She turned at his tone, but he smiled blandly. She did not have time for his games. “Well, call me if you find anything.”

“Would that include wildlife?”

She frowned. “Anything living you may consider yours.”

He’d consider more than that his. Lance turned over the vase and read the signature there for himself. How many Flavios could there be? Only one that he’d heard of when Conchessa told him Antonia’s lineage and what she’d learned through years of letters.

Flavio came into the story much earlier than Lance had intended to look. Was there a date on the vase? He pulled a box of magazines underneath the light bulb, climbed on it, and held up the vase. ’89. If he was right, that was 1889—and Flavio had once courted his great-great-grandmother Carina.

Curbing his excitement, Lance worked until it grew too dim in the attic to continue. If he were simply clearing it out, he would make much quicker progress, but he had to search carefully, or he might miss something important, as he’d missed the signature on that vase.

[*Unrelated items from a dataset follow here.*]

6. Nitrious oxide transport (diffusion)
   Nitrous oxide [periplasm] ⇌ Nitrous oxide [cytoplasm]
   Genes: spontaneous

7. Ferrichrome Fe(III)-loading reaction (spontaneous)
   Ferrichrome minus Fe(III) + Iron (Fe3+) → Ferrichrome  (extracellular)
   Genes: spontaneous

8. Aerobactin Fe-loading reaction (spontaneous)
   Aerobactin minus Fe3 + Iron (Fe3+) → Aerobactin  (extracellular)
   Genes: spontaneous

9. Ferroxamine Fe3-loading reaction (spontaneous)
   Iron (Fe3+) + Ferroxamine minus Fe(3) → Generic ferrioxamine-Fe-III  (extracellular)
   Genes: spontaneous

10. Fe(III) hydroxamate Fe-loading reaction (spontaneaous)
   Iron (Fe3+) + Fe(III)hydoxamate, unloaded → Fe(III)hydroxamate  (extracellular)
   Genes: spontaneous

11. Coprogen Fe-loading reaction (spontaneaous)
   Coprogen unloaded (no Fe(III)) + Iron (Fe3+) → Coprogen  (extracellular)
   Genes: spontaneous

12. Ammonia reversible transport (periplasm)
   Ammonium [periplasm] ⇌ Ammonium [cytoplasm]
   Genes: G_MCH4583882__46__1

13. Nitrate transport in via nitrite antiport (periplasm)
   Nitrate [periplasm] + Nitrite [cytoplasm] → Nitrite [periplasm] + Nitrate [cytoplasm]
   Genes: G_MCH4580595__46__1 or G_MCH4580594__46__1

14. Tungstate transport via ABC system (periplasm), EC 3.6.3.55
   ATP [cytoplasm] + Tungstate [periplasm] + H2O [cytoplasm] → H+ [cytoplasm] + ADP [cytoplasm] + Phosphate [cytoplasm] + Tungstate [cytoplasm]
   Genes: G_MCH4580343__46__1 and G_MCH4580344__46__1 and G_MCH4580345__46__1

15. Molybdate transport via ABC system (periplasm), EC 3.6.3.29
   ATP [cytoplasm] + Molybdate [periplasm] + H2O [cytoplasm] → H+ [cytoplasm] + ADP [cytoplasm] + Phosphate [cytoplasm] + Molybdate [cytoplasm]
   Genes: G_MCH4580343__46__1 and G_MCH4580344__46__1 and G_MCH4580345__46__1

16. Magnesium (Mg+2) ABC transporter (ubtake, periplasm), EC 3.6.3.2
   ATP [cytoplasm] + Magnesium [periplasm] + H2O [cytoplasm] → H+ [cytoplasm] + Magnesium [cytoplasm] + ADP [cytoplasm] + Phosphate [cytoplasm]
   Genes: G_MCH4582052__46__1

17. Magnesium (Mg+2) transport in/out via proton antiport (periplasm)
   2 H+ [cytoplasm] + Magnesium [periplasm] ⇌ 2 H+ [periplasm] + Magnesium [cytoplasm]

18. SO2 transport via diffusion (periplasm)
   Sulfur dioxide [periplasm] ⇌ Sulfur dioxide [cytoplasm]
   Genes: spontaneous

19. Sulfate transport in via proton symport (periplasm to cytoplasm)
   H+ [periplasm] + Sulfate [periplasm] → H+ [cytoplasm] + Sulfate [cytoplasm]

20. Calcium / sodium antiporter (1:1)
   Sodium [periplasm] + Calcium [cytoplasm] ⇌ Calcium [periplasm] + Sodium [cytoplasm]

21. Magnesium (+2) transport in via diffusion
   Magnesium [periplasm] → Magnesium [cytoplasm]
   Genes: G_MCH4582802__46__1

22. Chloride transport out via proton antiport (2:1) (periplasm)
   H+ [cytoplasm] + 2 Chloride [periplasm] → H+ [periplasm] + 2 Chloride [cytoplasm]
   Genes: G_MCH4584118__46__1

23. Dicitrate Fe(III) binding (spontaneous)
   2 Citrate + Iron (Fe3+) → Fe(III)dicitrate  (extracellular)
   Genes: spontaneous

24. Phosphate reversible transport via symport (periplasm)
   H+ [periplasm] + Phosphate [periplasm] → H+ [cytoplasm] + Phosphate [cytoplasm]
   Genes: G_MCH4578477__46__1

25. Chloride ion transport in via diffusion (periplasm)
   Chloride [periplasm] → Chloride [cytoplasm]
   Genes: G_MCH4584118__46__1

He carried it downstairs with him to the kitchen, carefully soaked and washed the grime, then dried it as the heirloom it was. He’d have to make sure Rese kept it in a safe place. For now he set it in a corner of the kitchen where she’d be unlikely to notice.

A twinge stirred inside. He wasn’t keeping it from her. He was just getting answers. He’d decide what to do with them when the time was right. He stroked the globe of the vase, then he went and found Rese working in the dining room.

He squinted up at the flame-shaped bulbs in the chandelier, then noted her progress. She was creating an ambient space, perfectly suited to his culinary ideas. “Are we serving dinner to the guests?”

She turned from the trim she stained with smooth even strokes, then followed his gaze back over the room. “I haven’t decided.”

He didn’t miss her switch from plural to singular. But then he was only the lackey. Whatever sense of ownership he’d gained in both the kitchen and the attic were in his own mind. “I’m leaving now. It’s too dark in the attic.” He dug in his jeans pocket for his keys. “I’ll finish tomorrow.”

“You’re not cooking?”

He fought to keep the resentment from his face. “I signed out.” He’d already logged more hours onto the pad in the kitchen than a normal workday, and she didn’t merit another personal effort. “There are ramen noodles in the cabinet.”

She nodded. “Good night.”

He walked out, and a sharp whistle brought Baxter running. Lance climbed onto the Harley, and Baxter leaped into his lap and sat. Yeah, no wanting in that dog. Lance secured the hind legs into the leather pockets and started the bike. He picked up burgers at Murphy’s for both of them and drove to the Sonoma Valley Inn.

In his room with Baxter, Lance took up his guitar and pondered Rese Barrett’s Wayfaring Inn. The name didn’t fit. It sounded weak and transient for a place that had stood so long and known hard work and suffering. And loss. He clenched his jaw.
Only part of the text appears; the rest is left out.